* What you will do *
The whole listing is to be reproduced exactly as given.

* Source data *
--------------------------------------------------
Paper: PMC11117596
Gene lists read by software from the paper's tables and supplementary files (Rummagene). Names were converted to human gene symbols, whatever the organism studied; row order is not kept.

Column: biology-13-00298.nxml-Table_1-Gene
Genes (5): GJD2, GJB1, GJC3, GJA1, GJB2

Column: biology-13-00298.nxml-Table_2-β
Genes (7): GJA8, GJB1, GJB2, GJA3, GJA1, GJC3, GJD2
Paper: PMC7665080
Gene lists read by software from the paper's tables and supplementary files (Rummagene). Names were converted to human gene symbols, whatever the organism studied; row order is not kept.

Column: v1.xml-Table_1-Chemokine
Genes (10): PF4, CXCL8, CCL3, CCL4, CCL24, CXCL10, CCL5, CCL2, CX3CL1, CXCL12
--------------------------------------------------
* Output for this task *
Paper: PMC11117596
Gene lists read by software from the paper's tables and supplementary files (Rummagene). Names were converted to human gene symbols, whatever the organism studied; row order is not kept.

Column: biology-13-00298.nxml-Table_1-Gene
Genes (5): GJD2, GJB1, GJC3, GJA1, GJB2

Column: biology-13-00298.nxml-Table_2-β
Genes (7): GJA8, GJB1, GJB2, GJA3, GJA1, GJC3, GJD2
Paper: PMC7665080
Gene lists read by software from the paper's tables and supplementary files (Rummagene). Names were converted to human gene symbols, whatever the organism studied; row order is not kept.

Column: v1.xml-Table_1-Chemokine
Genes (10): PF4, CXCL8, CCL3, CCL4, CCL24, CXCL10, CCL5, CCL2, CX3CL1, CXCL12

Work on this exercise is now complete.